Hyperhidrosis is excessive perspiration. Sometimes, the condition is idiopathic, meaning that the cause is unknown, or it may be a result of underlying conditions. Hyperhidrosis can be embarrassing and uncomfortable, and can even occur in cool weather or while sitting quietly. The symptoms vary with the cause, and as such, the condition is broken down into two types: primary and secondary.
Individuals with focal sweating only perspire profusely on one or a few parts of the body. It could be the underarms, the palms of the hands, the soles of the feet, or the forehead, while the rest of the body is unaffected. These areas may literally drip with perspiration.
People with this symptom find themselves sweating on both sides of the body, including both armpits, both sides of the groin, chest, back, and under the breasts. The perspiration can be excessive enough to soak through several layers of clothing.
Some people with hyperhidrosis experience excessive sweating when they wake up in the morning. The room may be cool, and there appears to be no reason for the perspiration, which may last a short while or go on for hours.
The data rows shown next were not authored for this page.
25. rxn03282, EC 1.1.1.1
   5beta-Cholestane-3alpha,7alpha,26-triol + NAD <=> 3alpha,7alpha-Dihydroxy-5beta-cholestan-26-al + NADH + H+  (cytosol)
   Genes: reh:H16_B1699 or lros:LROSL1_0248

26. CTP:tRNA cytidylyltransferase, EC 2.7.7.72
   tRNA with a 3' cytidine + CTP <=> tRNA with a 3' CC + PPi + H+  (cytosol)
   Genes: lai:LAC30SC_04890 or dak:DaAHT2_2074 or lro:LOCK900_1365 or dae:Dtox_0608

27. ATP:tRNA adenylyltransferase, EC 2.7.7.72
   tRNA with a 3' CC + ATP <=> tRNA with a 3' CCA end + PPi + H+  (cytosol)
   Genes: lai:LAC30SC_04890 or dak:DaAHT2_2074 or lro:LOCK900_1365 or dae:Dtox_0608

28. precorrin-6Y C5,15-methyltransferase (decarboxylating), EC 2.1.1.132
   Cobalt-precorrin 6B + 2 S-Adenosyl-L-methionine <=> Cobalt-precorrin 8 + CO2 + 2 S-Adenosyl-homocysteine + H+  (cytosol)
   Genes: mbn:Mboo_1230 or mfs:MFS40622_0928

29. 2-dehydro-L-idonate:NADP+ 5-oxidoreductase, EC 1.1.1.274
   2-Dehydro-D-galactonate + NADP <=> 2,5-diketo-D-gluconate + NADPH + H+  (cytosol)
   Genes: lct:BI355_2042 or sbh:SBI_02740 or pami:JCM7686_0333 or ldl:LBU_1547

30. 4-(phosphonooxy)threonine:NAD oxidoreductase, EC 1.1.1.262
   NAD + 4-(Phosphonooxy)-threonine => NADH + CO2 + 3-Amino-2-oxopropyl phosphate  (cytosol)
   Genes: rhj:HZY79_12550

31. Udp-Glucose:1,2-Diacyl-3-O-(Alpha-D-Glucopyranosyl)-Sn-Glycerol (1->2) Glucosyltransferase, EC 2.4.1.208
   1,2-Diacyl-3-O-(alpha-D-glucopyranosyl)-sn-glycerol + UDP-glucose <=> Glcalpha1->2Glcalpha1->3acyl2Gro + UDP  (cytosol)
   Genes: mla:Mlab_0967

32. Purine-Nucleoside:Phosphate Ribosyltransferase, EC 2.4.2.1
   Purine + Ribose 1-phosphate => Nebularine + Phosphate  (cytosol)
   Genes: lro:LOCK900_0299

33. dTDPglucose 4-epimerase, EC 5.1.3.2
   dTDPglucose <=> dTDP-galactose  (cytosol)
   Genes: amyt:AMYT_2271 or lrh:LGG_00654 or lro:LOCK900_1955

34. ATP:N-acetyl-D-glucosamine 1-phosphotransferase, EC 2.7.1.162
   ATP + N-Acetyl-beta-D-glucosamine <=> 2-acetamido-2-deoxy-1-O-phosphonato-alpha-D-glucopyranose + ADP + H+  (cytosol)
   Genes: daa:AKL17_4499 or sgn:SGRA_0649

35. Dolichyl-phosphate-D-mannose:protein O-D-mannosyltransferase, EC 2.4.1.109
   Protein serine + Dolichyl phosphate D-mannose <=> O-D-Mannosylprotein + H+ + Dolichyl phosphate  (cytosol)
   Genes: csp:WM42_0525

36. Atp:L-Selenomethione S-Adenosyltransferase, EC 2.5.1.6
   H2O + ATP + Selenomethionine <=> Se-Adenosylselenomethionine + Phosphate + PPi + H+  (cytosol)
   Genes: lrh:LGG_00842

37. Glucose 6-Phosphate Dehydrogenase (G6P-A), EC 1.1.1.49
   NADP + 6-O-phosphonato-alpha-D-glucopyranose <=> NADPH + H+ + 6-phospho-D-glucono-1-5-lactone  (cytosol)
   Genes: lro:LOCK900_0704

38. GDP-mannose:D-Glc-beta-(1->4)-Glc-alpha-1-diphospho-ditrans,octacis-undecaprenol 3-alpha-mannosyltransferase, EC 2.4.1.252
   D-Glc-beta-(1->4)-Glc-alpha-1-diphospho-ditrans,octacis-undecaprenol + GDP-mannose <=> D-Man-alpha-(1->3)-D-Glc-beta-(1->4)-D-Glc-alpha-1-diphospho-ditrans,octacis-undecaprenol + GDP  (cytosol)
   Genes: rgr:FZ934_15685 or prd:F7984_04750

39. UDP-glucose:ditrans,octacis-undecaprenyl-phosphate glucose phosphotransferase, EC 2.7.8.31
   (2Z,6Z,10Z,14Z,18Z,22Z,26Z,30Z,34E,38E)-3,7,11,15,19,23,27,31,35,39,43-undecamethyltetratetraconta-2,6,10,14,18,22,26,30,34,38,42-undecaen-1-yl phosphate + UDP-glucose <=> alpha-D-Glucopyranosyl-diphospho-ditrans,octacis-undecaprenol + UMP  (cytosol)
   Genes: pbor:BSF38_00473 or hmu:Hmuk_1450

40. Dihydrolipoamide Dehydrogenase, EC 1.8.1.4
   Dihydrolipoamide + NAD <=> NADH + H+ + Lipoamide  (cytosol)
   Genes: lrl:LC705_01337

41. 3-Methyl-2-Oxobutanoate:Lipoamide Oxidoreductase(Decarboxylating And Acceptor-2-Methylpropanoylating), EC 1.2.4.4
   3-Methyl-2-oxobutanoate + Lipoamide + H+ => S-(2-Methylpropionyl)-dihydrolipoamide + CO2  (cytosol)
   Genes: stq:Spith_2022

42. 2-oxoisovalerate dehydrogenase, putative / 3-methyl-2-oxobutanoate dehydrogenase, putative / branched-chain alpha-keto acid dehydrogenase E1 alpha subunit, putative, EC 1.2.4.4
   2-Oxo-3-methylvalerate + H+ + Lipoamide <=> S-(2-Methylbutanoyl)-dihydrolipoamide + CO2  (cytosol)
   Genes: stq:Spith_2022

43. PYRUVATEDECARB-RXN, EC 1.2.4.1
   Pyruvate + H+ + Lipoamide => S-Acetyldihydrolipoamide + CO2  (cytosol)
   Genes: lrh:LGG_01321 or lro:LOCK900_1289

44. acetyl-CoA:phosphinothricin N-acetyltransferase, EC 2.3.1.183
   L-2-Amino-4-(hydroxymethylphosphinyl)butanoate + Acetyl-CoA <=> N-Acetylphinothricin + CoA + H+  (cytosol)
   Genes: rbs:RHODOSMS8_00830

45. Glycodeoxycholate amidohydrolase, EC 3.5.1.24
   Glycodeoxycholate + H2O <=> Deoxycholate + Glycine  (cytosol)
   Genes: och:CES85_1617

46. Taurodeoxycholate amidohydrolase, EC 3.5.1.24
   Taurodeoxycholate + H2O <=> Taurine + Deoxycholate  (cytosol)
   Genes: och:CES85_1617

Perspiration episodes may occur at least once a week, but for many people, it is far more frequent. The issue causes a social concern -- people worry perspiration stains may soak through their clothing. They worry about body odor and can be afraid of physical proximity to others. Some people change their clothes several times a day to minimize stains and scent.
Primary hyperhidrosis usually has its onset in childhood or adolescence. These young people are usually healthy, with no underlying medical conditions. It may cause a child to avoid athletic activities and socializing. They may become self-conscious, withdrawn, and depressed. Children should see a physician because the symptoms can be treated.
The secondary type of hyperhidrosis may be focal or involve the whole body. The difference between the two types of symptoms is that secondary symptoms are caused by an underlying medical condition. This type may also describe a side effect of a drug, a food supplement, illegal substance use, and more.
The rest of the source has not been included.